▸ Task brief: Only the lines from the one containing "This reaction is NADH:oxygen oxidoreductase." through the last line below should be written out, exactly and with both ends kept.

[Data extracted from a collection]
========

A biochemical reaction

## Equation
NADH + H+ + Oxygen <=> NAD+ + Hydrogen peroxide

## Compounds
* NAD+ (C00003, C21H28N7O14P2)
* NADH (C00004, C21H29N7O14P2)
* Oxygen (C00007, O2)
* Hydrogen peroxide (C00027, H2O2)
* H+ (C00080, H)

## Substrate-product pairs
* NAD+ / NADH (RC00001)
* Oxygen / Hydrogen peroxide (RC02755)

This reaction is NADH:oxygen oxidoreductase.
KEGG reaction R07171

## Enzymes
* NAD(P)H oxidase (H2O2-forming) (EC 1.6.3.1)
* NADH oxidase (H2O2-forming) (EC 1.6.3.3)

## Cross-references
* RHEA: 11267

========

▸ Written reply:
This reaction is NADH:oxygen oxidoreductase.
KEGG reaction R07171

## Enzymes
* NAD(P)H oxidase (H2O2-forming) (EC 1.6.3.1)
* NADH oxidase (H2O2-forming) (EC 1.6.3.3)

## Cross-references
* RHEA: 11267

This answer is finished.